Barclays drops free Kaspersky for consumers after UK warning

UK ‘big four’ bank Barclays has stopped offering consumers Kaspersky antivirus for free in response to UK spy agency GCHQ’s warning that government agencies should avoid the product. 

After a decade long partnership aimed at improving online banking security Barclays has stopped offering consumers a one-year free trial subscription to Kaspersky antivirus. 

Barclays on Saturday emailed around 290,000 online banking customers who may have downloaded the software over the past decade, according to the BBC

Barclay’s page that offered information about renewing Kaspersky Internet Security has been updated with the message: “We’re sorry — this software isn’t available at the moment”. It directs users to Kaspersky’s own user guides.

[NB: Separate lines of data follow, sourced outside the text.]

glomerulopathy
Homo sapiens, Harmonizome dataset HPO Gene-Disease Associations

Inflammatory or noninflammatory diseases affecting the glomeruli of the nephron. (Human Phenotype Ontology, HP_0100820)

Link: http://compbio.charite.de/hpoweb/showterm?id=HP:0100820
Set type: phenotype
Association: gene-phenotype associations by mapping disease genes to disease phenotypes
Measurement: association by data aggregation

Genes (52):
- FOXC2 (forkhead box C2)
- IL12RB2 (interleukin 12 receptor subunit beta 2)
- MT-CO1 (mitochondrially encoded cytochrome c oxidase I)
- MT-ND6 (mitochondrially encoded NADH dehydrogenase 6)
- APOE (apolipoprotein E)
- MT-TL1 (mitochondrially encoded tRNA leucine 1 (UUA/G))
- FOS (Fos proto-oncogene, AP-1 transcription factor subunit)
- MT-ND4 (mitochondrially encoded NADH dehydrogenase 4)
- IL10 (interleukin 10)
- TLR4 (toll like receptor 4)
- ELP1 (elongator acetyltransferase complex subunit 1)
- MEFV (MEFV innate immunity regulator, pyrin)
- MT-ND5 (mitochondrially encoded NADH dehydrogenase 5)
- AMMECR1 (AMMECR nuclear protein 1)
- WAS (WASP actin nucleation promoting factor)
- KCNE5 (potassium voltage-gated channel subfamily E regulatory subunit 5)
- BSCL2 (BSCL2 lipid droplet biogenesis associated, seipin)
- HLA-B (major histocompatibility complex, class I, B)
- AGPAT2 (1-acylglycerol-3-phosphate O-acyltransferase 2)
- MT-TS1 (mitochondrially encoded tRNA serine 1 (UCN))
- PTPN22 (protein tyrosine phosphatase non-receptor type 22)
- PRTN3 (proteinase 3)
- WIPF1 (WAS/WASL interacting protein family member 1)
- OCRL (OCRL inositol polyphosphate-5-phosphatase)
- C4A (complement C4A (Chido/Rodgers blood group))
- GLA (galactosidase alpha)
- LPIN2 (lipin 2)
- ACSL4 (acyl-CoA synthetase long chain family member 4)
- DNASE1L3 (deoxyribonuclease 1L3)
- MT-TW (mitochondrially encoded tRNA tryptophan)
- FN1 (fibronectin 1)
- MT-ND1 (mitochondrially encoded NADH dehydrogenase 1)
- STAT4 (signal transducer and activator of transcription 4)
- MT-CO2 (mitochondrially encoded cytochrome c oxidase II)
- MT-TF (mitochondrially encoded tRNA phenylalanine)
- SMARCAL1 (SNF2 related chromatin remodeling annealing helicase 1)
- MT-TQ (mitochondrially encoded tRNA glutamine)
- NOD2 (nucleotide binding oligomerization domain containing 2)
- IL23R (interleukin 23 receptor)
- ALMS1 (ALMS1 centrosome and basal body associated protein)
- WT1 (WT1 transcription factor)
- MT-TE (mitochondrially encoded tRNA glutamic acid)
- LMNB2 (lamin B2)
- MT-TS2 (mitochondrially encoded tRNA serine 2 (AGU/C))
- CAV1 (caveolin 1)
- LMNA (lamin A/C)
- MT-TK (mitochondrially encoded tRNA lysine)
- HLA-DPB1 (major histocompatibility complex, class II, DP beta 1)
- MT-TH (mitochondrially encoded tRNA histidine)
- CTLA4 (cytotoxic T-lymphocyte associated protein 4)
- LMX1B (LIM homeobox transcription factor 1 beta)
- MT-CO3 (mitochondrially encoded cytochrome c oxidase III)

The page that offered Kaspersky also notes this change. Kaspersky was the only antivirus product Barclays currently offered as a free service to its customers. HSBC partners with IBM's Trusteer, while Lloyds doesn't offer any free anti-malware service.   

Barclays told customers the decision to stop offering Kaspersky was “precautionary” and that there was “nothing to suggest that customers need to stop using Kaspersky”. It also reminded users they needn’t take any action at present and should be using antivirus. It has not offered an alternative product.   

The message Barclays sent to customers echos the complexity of the guidance Ciaran Martin, CEO of the GCHQ’s public facing cybersecurity unit, the National Cyber Security Centre (NCSC), delivered to UK agencies last week. 

Martin told department secretaries last week not to use a Russia-based antivirus on systems that process information classified as SECRET and above. The guidance was limited to central government agencies, but Martin also advised critical infrastructure providers to assess its guidance and implications for national security. 

The NSCS specifically doesn’t want consumers to be “ripping out Kaspersky software at large”, given it considers consumers not to be a target of Russian spying that abuses antivirus software, as Ian Levy, technical director of NCSC, outlined in a blogpost. 

GCHQ’s guidance follows an order by the US Department of Homeland Security in September instructing federal agencies to remove any instance Kaspersky software within two months. The directive notes concern over Russian laws that could compel an antivirus firm to provide support.  

“The Department is concerned about the ties between certain Kaspersky officials and Russian intelligence and other government agencies, and requirements under Russian law that allow Russian intelligence agencies to request or compel assistance from Kaspersky and to intercept communications transiting Russian networks. The risk that the Russian government, whether acting on its own or in collaboration with Kaspersky, could capitalize on access provided by Kaspersky products to compromise federal information and information systems directly implicates U.S. national security,” it said.